» **Stored data**
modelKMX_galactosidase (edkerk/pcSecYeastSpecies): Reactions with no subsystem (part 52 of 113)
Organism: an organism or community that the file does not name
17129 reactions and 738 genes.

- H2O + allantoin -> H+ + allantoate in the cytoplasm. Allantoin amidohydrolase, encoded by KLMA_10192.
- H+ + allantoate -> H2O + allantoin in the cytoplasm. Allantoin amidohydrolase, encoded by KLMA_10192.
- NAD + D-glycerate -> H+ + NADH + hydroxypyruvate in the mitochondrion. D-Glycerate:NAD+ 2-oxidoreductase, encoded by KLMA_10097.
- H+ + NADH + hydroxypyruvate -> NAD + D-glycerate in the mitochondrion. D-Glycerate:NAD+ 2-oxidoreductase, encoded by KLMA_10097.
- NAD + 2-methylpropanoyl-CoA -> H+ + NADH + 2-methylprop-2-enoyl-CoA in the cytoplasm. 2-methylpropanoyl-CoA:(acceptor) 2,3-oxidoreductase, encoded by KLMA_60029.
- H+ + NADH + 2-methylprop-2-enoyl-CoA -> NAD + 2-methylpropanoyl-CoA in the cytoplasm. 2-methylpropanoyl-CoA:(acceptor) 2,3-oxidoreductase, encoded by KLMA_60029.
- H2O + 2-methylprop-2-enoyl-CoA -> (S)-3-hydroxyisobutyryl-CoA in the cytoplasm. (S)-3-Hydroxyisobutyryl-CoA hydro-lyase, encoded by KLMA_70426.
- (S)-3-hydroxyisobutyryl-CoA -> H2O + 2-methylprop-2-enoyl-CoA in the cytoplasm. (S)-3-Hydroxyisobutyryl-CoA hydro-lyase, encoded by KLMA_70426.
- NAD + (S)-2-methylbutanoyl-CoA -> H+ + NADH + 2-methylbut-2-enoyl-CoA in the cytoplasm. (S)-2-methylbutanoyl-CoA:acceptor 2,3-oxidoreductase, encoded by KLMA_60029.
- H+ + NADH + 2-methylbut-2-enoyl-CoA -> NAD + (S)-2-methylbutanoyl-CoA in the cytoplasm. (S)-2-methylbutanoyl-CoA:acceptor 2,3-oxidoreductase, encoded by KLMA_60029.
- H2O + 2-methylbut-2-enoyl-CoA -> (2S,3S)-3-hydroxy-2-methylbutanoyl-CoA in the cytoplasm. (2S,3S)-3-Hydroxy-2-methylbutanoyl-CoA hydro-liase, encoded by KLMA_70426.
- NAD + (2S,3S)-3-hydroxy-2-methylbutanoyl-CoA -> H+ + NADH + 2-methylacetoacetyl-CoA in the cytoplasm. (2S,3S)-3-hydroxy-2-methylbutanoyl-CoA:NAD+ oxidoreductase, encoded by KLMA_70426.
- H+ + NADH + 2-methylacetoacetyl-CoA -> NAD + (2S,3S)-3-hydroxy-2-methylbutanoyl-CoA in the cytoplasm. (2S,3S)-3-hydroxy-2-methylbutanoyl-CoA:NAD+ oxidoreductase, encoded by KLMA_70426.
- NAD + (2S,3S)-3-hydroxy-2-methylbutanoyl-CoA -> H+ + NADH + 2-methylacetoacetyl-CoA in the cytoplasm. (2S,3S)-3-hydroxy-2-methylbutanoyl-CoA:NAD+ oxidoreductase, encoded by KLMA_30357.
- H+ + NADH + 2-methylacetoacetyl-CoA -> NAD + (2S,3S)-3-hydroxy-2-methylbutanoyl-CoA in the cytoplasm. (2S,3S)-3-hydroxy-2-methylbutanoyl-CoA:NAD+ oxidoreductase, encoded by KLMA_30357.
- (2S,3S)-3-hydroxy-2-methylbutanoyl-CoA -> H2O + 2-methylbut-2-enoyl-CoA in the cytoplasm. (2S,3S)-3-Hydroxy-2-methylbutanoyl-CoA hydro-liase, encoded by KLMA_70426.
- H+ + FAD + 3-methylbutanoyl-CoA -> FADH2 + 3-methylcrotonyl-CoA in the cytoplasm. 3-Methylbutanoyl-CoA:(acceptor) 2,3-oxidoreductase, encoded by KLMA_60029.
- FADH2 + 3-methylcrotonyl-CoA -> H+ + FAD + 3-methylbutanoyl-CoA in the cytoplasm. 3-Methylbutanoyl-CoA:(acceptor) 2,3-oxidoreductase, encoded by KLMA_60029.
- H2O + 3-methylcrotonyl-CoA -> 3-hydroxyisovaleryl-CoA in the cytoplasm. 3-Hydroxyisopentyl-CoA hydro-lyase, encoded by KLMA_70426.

---

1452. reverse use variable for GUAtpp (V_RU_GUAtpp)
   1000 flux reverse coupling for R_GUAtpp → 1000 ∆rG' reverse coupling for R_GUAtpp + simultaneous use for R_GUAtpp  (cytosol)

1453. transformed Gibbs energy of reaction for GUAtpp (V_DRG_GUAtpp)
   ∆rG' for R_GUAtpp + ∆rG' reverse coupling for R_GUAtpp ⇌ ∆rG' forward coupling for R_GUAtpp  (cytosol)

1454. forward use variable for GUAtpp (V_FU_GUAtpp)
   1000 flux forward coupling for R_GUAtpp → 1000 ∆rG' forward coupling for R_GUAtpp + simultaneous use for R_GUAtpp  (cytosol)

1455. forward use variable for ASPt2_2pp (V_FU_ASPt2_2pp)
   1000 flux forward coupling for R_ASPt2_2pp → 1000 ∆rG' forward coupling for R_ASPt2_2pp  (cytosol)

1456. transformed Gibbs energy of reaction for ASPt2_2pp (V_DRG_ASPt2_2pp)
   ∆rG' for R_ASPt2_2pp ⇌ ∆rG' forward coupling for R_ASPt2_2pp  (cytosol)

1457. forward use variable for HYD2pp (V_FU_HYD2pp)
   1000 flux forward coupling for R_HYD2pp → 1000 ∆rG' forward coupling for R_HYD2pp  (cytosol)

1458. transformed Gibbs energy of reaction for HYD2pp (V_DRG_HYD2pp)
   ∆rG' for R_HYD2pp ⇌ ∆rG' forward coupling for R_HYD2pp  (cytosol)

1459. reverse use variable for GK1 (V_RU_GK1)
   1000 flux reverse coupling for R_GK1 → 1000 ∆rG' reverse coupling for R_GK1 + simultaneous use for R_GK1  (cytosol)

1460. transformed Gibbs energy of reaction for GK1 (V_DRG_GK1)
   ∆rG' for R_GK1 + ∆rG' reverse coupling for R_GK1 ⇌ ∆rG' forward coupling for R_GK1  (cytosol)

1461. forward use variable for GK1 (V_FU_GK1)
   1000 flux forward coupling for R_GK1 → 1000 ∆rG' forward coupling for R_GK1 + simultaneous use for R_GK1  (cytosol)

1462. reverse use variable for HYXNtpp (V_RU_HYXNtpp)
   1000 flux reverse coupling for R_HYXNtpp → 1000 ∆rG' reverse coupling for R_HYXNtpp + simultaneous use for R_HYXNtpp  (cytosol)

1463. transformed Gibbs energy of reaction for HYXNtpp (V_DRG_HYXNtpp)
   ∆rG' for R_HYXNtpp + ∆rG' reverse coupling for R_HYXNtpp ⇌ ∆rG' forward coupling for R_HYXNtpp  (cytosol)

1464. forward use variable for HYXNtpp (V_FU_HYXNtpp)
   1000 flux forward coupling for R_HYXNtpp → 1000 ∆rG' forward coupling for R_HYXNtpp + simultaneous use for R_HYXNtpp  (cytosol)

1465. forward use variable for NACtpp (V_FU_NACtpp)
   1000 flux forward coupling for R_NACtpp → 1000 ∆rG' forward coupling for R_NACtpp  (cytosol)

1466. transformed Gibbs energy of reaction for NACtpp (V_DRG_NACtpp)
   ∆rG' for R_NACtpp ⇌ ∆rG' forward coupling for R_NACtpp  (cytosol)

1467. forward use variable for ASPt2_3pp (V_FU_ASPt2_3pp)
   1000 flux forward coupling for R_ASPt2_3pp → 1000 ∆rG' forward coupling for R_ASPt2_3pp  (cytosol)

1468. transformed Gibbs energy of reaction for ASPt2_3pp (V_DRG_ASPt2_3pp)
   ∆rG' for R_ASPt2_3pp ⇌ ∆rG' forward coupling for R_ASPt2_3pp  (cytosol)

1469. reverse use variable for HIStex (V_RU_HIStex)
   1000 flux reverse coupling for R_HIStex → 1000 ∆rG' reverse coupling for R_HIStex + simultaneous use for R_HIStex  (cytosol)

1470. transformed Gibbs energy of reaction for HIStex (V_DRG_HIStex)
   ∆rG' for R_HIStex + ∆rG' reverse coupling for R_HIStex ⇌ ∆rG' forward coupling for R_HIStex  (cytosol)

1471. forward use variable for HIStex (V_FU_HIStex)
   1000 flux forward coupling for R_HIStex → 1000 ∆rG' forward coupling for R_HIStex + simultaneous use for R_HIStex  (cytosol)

» **What you have to do**
Could you restate word for word the lines above, from the one that contains "modelKMX_galactosidase (edkerk/pcSecYeastSpecies): Reactions" through the one that contains "- NAD + (S)-2-methylbutanoyl-CoA", and no others?

» **Solution to this problem**
modelKMX_galactosidase (edkerk/pcSecYeastSpecies): Reactions with no subsystem (part 52 of 113)
Organism: an organism or community that the file does not name
17129 reactions and 738 genes.

- H2O + allantoin -> H+ + allantoate in the cytoplasm. Allantoin amidohydrolase, encoded by KLMA_10192.
- H+ + allantoate -> H2O + allantoin in the cytoplasm. Allantoin amidohydrolase, encoded by KLMA_10192.
- NAD + D-glycerate -> H+ + NADH + hydroxypyruvate in the mitochondrion. D-Glycerate:NAD+ 2-oxidoreductase, encoded by KLMA_10097.
- H+ + NADH + hydroxypyruvate -> NAD + D-glycerate in the mitochondrion. D-Glycerate:NAD+ 2-oxidoreductase, encoded by KLMA_10097.
- NAD + 2-methylpropanoyl-CoA -> H+ + NADH + 2-methylprop-2-enoyl-CoA in the cytoplasm. 2-methylpropanoyl-CoA:(acceptor) 2,3-oxidoreductase, encoded by KLMA_60029.
- H+ + NADH + 2-methylprop-2-enoyl-CoA -> NAD + 2-methylpropanoyl-CoA in the cytoplasm. 2-methylpropanoyl-CoA:(acceptor) 2,3-oxidoreductase, encoded by KLMA_60029.
- H2O + 2-methylprop-2-enoyl-CoA -> (S)-3-hydroxyisobutyryl-CoA in the cytoplasm. (S)-3-Hydroxyisobutyryl-CoA hydro-lyase, encoded by KLMA_70426.
- (S)-3-hydroxyisobutyryl-CoA -> H2O + 2-methylprop-2-enoyl-CoA in the cytoplasm. (S)-3-Hydroxyisobutyryl-CoA hydro-lyase, encoded by KLMA_70426.
- NAD + (S)-2-methylbutanoyl-CoA -> H+ + NADH + 2-methylbut-2-enoyl-CoA in the cytoplasm. (S)-2-methylbutanoyl-CoA:acceptor 2,3-oxidoreductase, encoded by KLMA_60029.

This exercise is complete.